Segment Start: EXERCISE DATA

Type: phenotype
Organism: Homo sapiens

Curated causal relations that act on it:
1. CCNA1 (Cyclin-A1) up-regulates [this phenotype] (indirect).
  Evidence (PMID 15829981): Cyclin A1 contributes to G1 to S cell cycle progression in somatic cells. Cyclin A1 overexpression enhances S phase entry consistent with an oncogenic function. Finally, cyclin A1 might be a therapeutic target since its silencing inhibited leukemia cell growth.
2. ELK1 (ETS domain-containing protein Elk-1) up-regulates [this phenotype] (indirect).
  Evidence (PMID 23426362; Homo sapiens): AR required ELK1 to up-regulate a major subset of its target genes that was strongly and primarily enriched for cell growth functions
3. GLI1 (Transcription activator GLI1) up-regulates [this phenotype] (indirect).
  Evidence (PMID 3563490; Homo sapiens): The gli gene is a member of a select group of cellular genes that are genetically altered in primary human tumors.
4. OPTN (Optineurin) up-regulates [this phenotype] (indirect).
  Evidence (PMID 22194658; Mus musculus, RGC-5 cell; same result in PC12 cell): SiRNA effectively downregulated optineurin expression in RGC-5 and PC12 stable transfected cells. Optineurin siRNA significantly inhibited cell growth and increased apoptosis in RGC-5 and PC12 cells. Microarray analysis identified 112 differentially expressed genes in optineurin siRNA transfected RGC-5 cells. Quantitative real-time PCR and western blot confirmed that the expression of brain-derived neurotrophic factor (Bdnf), neurotrophin-3(Ntf3), synaptosomal-associated protein 25(Snap25), and neurofilament, light polypeptide(Nefl) was significantly downregulated in RGC-5 and PC12 cells transfected with optineurin siRNA.
5. STAT3 (Signal transducer and activator of transcription 3) up-regulates [this phenotype] (indirect).
  Evidence (PMID 11426647; Mus musculus): Constitutive activation of Stat3 signaling is accompanied by upregulation of cyclin D1, c-Myc, and Bcl-x, changes consistent with subversion of normal cellular growth and survival control mechanisms.
6. mTORC1 (complex: MTOR, RPTOR, DEPTOR, AKT1S1, MLST8) up-regulates [this phenotype] (indirect).
  Evidence (PMID 23863160; Homo sapiens): Cellular energy and nutrient status will dictate whether mTORC1 takes over and drives cell growth or conversely whether AMPK becomes active once again to drive consecutive waves of autophagy thorough ULK1.
7. SPRY4 (Protein sprouty homolog 4) down-regulates [this phenotype] (indirect).
  Evidence (PMID 20501643; Homo sapiens, NCI-H157 cell): These results demonstrate that Spry4 expression reduces cell growth and anchorage-independent growth, two key characteristics of transformed cells.

Regulated entity: Cell_growth
Identifier: SIGNOR-PH33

Segment End: EXERCISE DATA

Copy the lines above exactly, from the very first through the one containing "5. STAT3 (Signal", and include no other line.

_TASK OUTPUT_
Type: phenotype
Organism: Homo sapiens

Curated causal relations that act on it:
1. CCNA1 (Cyclin-A1) up-regulates [this phenotype] (indirect).
  Evidence (PMID 15829981): Cyclin A1 contributes to G1 to S cell cycle progression in somatic cells. Cyclin A1 overexpression enhances S phase entry consistent with an oncogenic function. Finally, cyclin A1 might be a therapeutic target since its silencing inhibited leukemia cell growth.
2. ELK1 (ETS domain-containing protein Elk-1) up-regulates [this phenotype] (indirect).
  Evidence (PMID 23426362; Homo sapiens): AR required ELK1 to up-regulate a major subset of its target genes that was strongly and primarily enriched for cell growth functions
3. GLI1 (Transcription activator GLI1) up-regulates [this phenotype] (indirect).
  Evidence (PMID 3563490; Homo sapiens): The gli gene is a member of a select group of cellular genes that are genetically altered in primary human tumors.
4. OPTN (Optineurin) up-regulates [this phenotype] (indirect).
  Evidence (PMID 22194658; Mus musculus, RGC-5 cell; same result in PC12 cell): SiRNA effectively downregulated optineurin expression in RGC-5 and PC12 stable transfected cells. Optineurin siRNA significantly inhibited cell growth and increased apoptosis in RGC-5 and PC12 cells. Microarray analysis identified 112 differentially expressed genes in optineurin siRNA transfected RGC-5 cells. Quantitative real-time PCR and western blot confirmed that the expression of brain-derived neurotrophic factor (Bdnf), neurotrophin-3(Ntf3), synaptosomal-associated protein 25(Snap25), and neurofilament, light polypeptide(Nefl) was significantly downregulated in RGC-5 and PC12 cells transfected with optineurin siRNA.
5. STAT3 (Signal transducer and activator of transcription 3) up-regulates [this phenotype] (indirect).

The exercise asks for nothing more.